Kriiinnggg. Teleponku berdering. Aku kembali membuka mataku, melihat jam yang menunjukkan pukul 00.30. “siapa orang gila yang mengganggu orang lain jam segini?” umpatku. Aku mengangkat dengan malas teleponku. “hallo? Zahira?” terdengar suara yang tak ading diseberang sana. “Rio?” aku menjawab dengan kaget. Untuk apa dia meneleponku jam segini? Benar-benar mengganggu. “iya ini aku, rupanya kau tak lupa” ucapnya “sudahlah jangan basa-basi, ada perlu apa kau sebenarnya?” “rupanya kau tak berubah Zahira. Masih saja kecut” “jika tak ada perlu, lebih baik kututup saja,” aku mulai marah. “Zahira ini perihal Zatman. Aku dulu coba menghubungimu saat Zatman meninggalkanmu. Sebenarnya aku ingin memberitahumu sesuatu. Sebenarnya…” suaranya terputus setelah itu, “sebenarnya apa?

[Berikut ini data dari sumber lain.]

Nucleotide metabolism - Helicobacter apodemus
KEGG pathway had01232
Organism: Helicobacter apodemus (Prokaryotes > Bacteria > Campylobacterota > Helicobacter)
Only part of this genome's gene assignments is listed here.
Class: Pathway map

Adenine ribonucleotide degradation, AMP => Urate (module M00958, partly present):
(1) AMP => IMP. Reaction R00181. No gene of this genome is placed on this step.
(2) IMP => Inosine. IMP + H2O <=> Inosine + Orthophosphate (R01126, EC 3.1.3.5). Catalysed by 5'/3'-nucleotidase: CDV25_00060.
(3) From the substrate of step 1: AMP => Adenosine. AMP + H2O <=> Adenosine + Orthophosphate (R00183, EC 3.1.3.5). Catalysed by 5'/3'-nucleotidase: CDV25_00060.
(4) Adenosine => Inosine. Adenosine + H2O <=> Inosine + Ammonia (R01560, EC 3.5.4.4). Catalysed by purine-nucleoside/S-methyl-5'-thioadenosine phosphorylase / adenosine deaminase: CDV25_08970.
(5) Inosine <=> Hypoxanthine. Inosine + Orthophosphate <=> Hypoxanthine + alpha-D-Ribose 1-phosphate (R01863, EC 2.4.2.1). Catalysed by purine-nucleoside/S-methyl-5'-thioadenosine phosphorylase / adenosine deaminase: CDV25_08970.
(6) Hypoxanthine => Xanthine. Reaction R01768 or R01769. No gene of this genome is placed on this step.
(7) Xanthine => Urate. Reaction R02103 or R02107. No gene of this genome is placed on this step.

Guanine ribonucleotide degradation, GMP => Urate (module M00959, partly present):
(1) GMP => Guanosine. GMP + H2O <=> Guanosine + Orthophosphate (R01227, EC 3.1.3.5). Catalysed by 5'/3'-nucleotidase: CDV25_00060.
(2) Guanosine <=> Guanine. Guanosine + Orthophosphate <=> Guanine + alpha-D-Ribose 1-phosphate (R02147, EC 2.4.2.1). Catalysed by purine-nucleoside/S-methyl-5'-thioadenosine phosphorylase / adenosine deaminase: CDV25_08970.
(3) Guanine => Xanthine. Reaction R01676. No gene of this genome is placed on this step.
(4) Xanthine => Urate. Reaction R02103 or R02107. No gene of this genome is placed on this step.

Further reactions:
  dTMP => dTDP. ATP + dTMP <=> ADP + dTDP (R02094, EC 2.7.4.9). Catalysed by dTMP kinase: CDV25_01055.
  N6-(1,2-Dicarboxyethyl)-AMP => AMP. N6-(1,2-Dicarboxyethyl)-AMP <=> Fumarate + AMP (R01083, EC 4.3.2.2). Catalysed by adenylosuccinate lyase: CDV25_06715.
  dGMP => Deoxyguanosine. dGMP + H2O <=> Deoxyguanosine + Orthophosphate (R01968, EC 3.1.3.5). Catalysed by 5'/3'-nucleotidase: CDV25_00060.
  UMP => Uridine. UMP + H2O <=> Uridine + Orthophosphate (R00963, EC 3.1.3.5). Catalysed by 5'/3'-nucleotidase: CDV25_00060.
  CMP => Cytidine. CMP + H2O <=> Cytidine + Orthophosphate (R00511, EC 3.1.3.5). Catalysed by 5'/3'-nucleotidase: CDV25_00060.
  dUMP => dUDP. ATP + dUMP <=> ADP + dUDP (R02098, EC 2.7.4.9). Catalysed by dTMP kinase: CDV25_01055.
  dUMP => Deoxyuridine. dUMP + H2O <=> Deoxyuridine + Orthophosphate (R02102, EC 3.1.3.5). Catalysed by 5'/3'-nucleotidase: CDV25_00060.
  dCMP => Deoxycytidine. dCMP + H2O <=> Deoxycytidine + Orthophosphate (R01664, EC 3.1.3.5). Catalysed by 5'/3'-nucleotidase: CDV25_00060.
  dCTP => dUTP. dCTP + H2O <=> dUTP + Ammonia (R02325, EC 3.5.4.13). Catalysed by dCTP deaminase: CDV25_09130.
  dTMP => Thymidine. dTMP + H2O <=> Thymidine + Orthophosphate (R01569, EC 3.1.3.5). Catalysed by 5'/3'-nucleotidase: CDV25_00060.
  Adenosine <=> Adenine. Adenosine + Orthophosphate <=> Adenine + alpha-D-Ribose 1-phosphate (R01561, EC 2.4.2.1). Catalysed by purine-nucleoside/S-methyl-5'-thioadenosine phosphorylase / adenosine deaminase: CDV25_08970.
  Xanthosine 5'-phosphate => Xanthosine. Xanthosine 5'-phosphate + H2O <=> Xanthosine + Orthophosphate (R02719, EC 3.1.3.5). Catalysed by 5'/3'-nucleotidase: CDV25_00060.
  XTP => Xanthosine 5'-phosphate. XTP + H2O <=> Xanthosine 5'-phosphate + Diphosphate (R02720, EC 3.6.1.66). Catalysed by XTP/dITP diphosphohydrolase: rdgB (CDV25_00980).
  dITP => 2'-Deoxyinosine 5'-phosphate. dITP + H2O <=> 2'-Deoxyinosine 5'-phosphate + Diphosphate (R03531, EC 3.6.1.66). Catalysed by XTP/dITP diphosphohydrolase: rdgB.
  2'-Deoxyinosine 5'-phosphate => Deoxyinosine. 2'-Deoxyinosine 5'-phosphate + H2O <=> Deoxyinosine + Orthophosphate (R12958, EC 3.1.3.5). Catalysed by 5'/3'-nucleotidase: CDV25_00060.
  dAMP => Deoxyadenosine. dAMP + H2O <=> Deoxyadenosine + Orthophosphate (R02088, EC 3.1.3.5). Catalysed by 5'/3'-nucleotidase: CDV25_00060.

Modules complete in this genome:
  Adenine ribonucleotide biosynthesis, IMP => ADP,ATP (M00049)
  Pyrimidine deoxyribonucleotide biosynthesis, UDP => dTTP (M00938)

Zatman kenapa?” aku mulai menangis, aku takut terjadi sesuatu pada Zatman. “aku itu sepupu Zatman, dulu Zatman tinggal di Bandung sebelum dia pindah ke Jogja untuk mengobati penyakitnya. Zatman mengidap penyakit kanker otak sejak kecil, dan sekarang…” “apa? Pe… pe.. penyakit kanker otak? Dia tak pernah mengatakannya padaku” aku semakin terisak hebat. “dia tak ingin kau terbebani, itulah sebabnya dia tak mengabarimu lagi, karena penyakitnya semakin parah. Waktu itupun dia sengaja mengupload foto dengan perempuan supaya kau membenci Zatman, karena ia tak mau kau terus menunggunya di sisa hidupnya. Dia juga membenci dirinya karena tak bisa menepati janji-janjinya bersamamu. Dan Zahira, Bisakah besok kau… datang ke pemakamannya besok?” Aku tercengang mendengar perkataannya, dadaku semakin sakit, apalagi saat kudengar kata pemakaman. “Zatman te.. t.. telah pergi?” ucapku terbata-bata dengan tangis yang semakin deras.

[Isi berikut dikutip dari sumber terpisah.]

Valine, leucine and isoleucine biosynthesis in Bartonella henselae
Subsystem of 38323.36 (emmamglass/PATHGENN), a genome-scale metabolic model of Bartonella henselae. It holds 9 reactions and 4 genes.
The model file names no subsystems; reactions are grouped by the subsystem or pathway that their identifiers have in BiGG, VMH, KEGG or MetaCyc.

1. Acetolactate Synthase (rxn27667_c), EC 2.2.1.6
   Pyruvate + H+ + 2-Oxobutyrate <-> CO2 + 2-Aceto-2-hydroxybutanoate  (cytosol)
   Genes: bhn:PRJBM_01055

2. (S)-2-Aceto-2-hydroxybutanoate:NADP+ oxidoreductase (isomerizing) (rxn32798_c), EC 1.1.1.86, 5.4.99.3
   2-Aceto-2-hydroxybutanoate <-> (R)-3-Hydroxy-3-methyl-2-oxopentanoate  (cytosol)
   Genes: bhe:BH10890

3. (R)-2,3-Dihydroxy-3-methylpentanoate:NADP+ oxidoreductase (rxn31982_c), EC 1.1.1.86
   NADP + 2,3-Dihydroxy-3-methylvalerate <-> NADPH + H+ + (R)-3-Hydroxy-3-methyl-2-oxopentanoate  (cytosol)
   Genes: bhe:BH10890

4. (S)-2-acetolactate pyruvate-lyase (carboxylating) (rxn30334_c), EC 2.2.1.6, 4.1.3.18
   2 Pyruvate + H+ -> CO2 + (2S)-2-hydroxy-2-methyl-3-oxobutanoate  (cytosol)
   Genes: bhn:PRJBM_01055

5. (R)-2,3-Dihydroxy-3-methylbutanoate:NADP+ oxidoreductase (isomerizing) (rxn35351_c), EC 1.1.1.86
   NADPH + H+ + (2S)-2-hydroxy-2-methyl-3-oxobutanoate <-> NADP + (2R)-2,3-dihydroxy-3-methylbutanoate  (cytosol)
   Genes: bhe:BH10890

6. (R)-2,3-Dihydroxy-3-methylbutanoate hydro-lyase (rxn35527_c), EC 4.2.1.9
   (2R)-2,3-dihydroxy-3-methylbutanoate -> H2O + 3-Methyl-2-oxobutanoate  (cytosol)
   Genes: bals:HWV54_04405 or bhe:BH00980

7. (S)-2-Acetolactate methylmutase (rxn32500_c), EC 1.1.1.86, 5.4.99.3
   (2S)-2-hydroxy-2-methyl-3-oxobutanoate <-> 2-Oxo-3-hydroxyisovalerate  (cytosol)
   Genes: bhe:BH10890

8. (R)-2,3-Dihydroxy-3-methylbutanoate:NADP+ oxidoreductase (rxn31783_c), EC 1.1.1.86
   NADP + 2,3-Dihydroxy-isovalerate <-> NADPH + H+ + 2-Oxo-3-hydroxyisovalerate  (cytosol)
   Genes: bhe:BH10890

9. Dihydroxy-Acid Dehydratase (rxn27818_c), EC 4.2.1.9
   2,3-Dihydroxy-3-methylvalerate -> 3MOP + H2O  (cytosol)
   Genes: bals:HWV54_04405 or bhe:BH00980

Genes: bhn:PRJBM_01055, bals:HWV54_04405, bhe:BH00980, bhe:BH10890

30 september 2017, “apakah seperti ini rasanya penyesalan? Tak bisakah kau tak membuat aku menyesal karena menyalahkanmu, Zatman? Tak bisakah aku mengakhiri penyesalan mengenai rindu yang tak tersampaikan. Aku rindu padamu, Zatman. Bisakah kau tak pergi? Kau adalah laki-laki yang membuatku tak merasakan terabaikan tapi kau pula yang mematahkan. Aku ingin bersamamu lebih lama, menikmati sehari kita berdua. Merasakan hangat tubuhmu dalam pelukan. Zatman, aku mencintaimu dalam segala hal yang kurasakan”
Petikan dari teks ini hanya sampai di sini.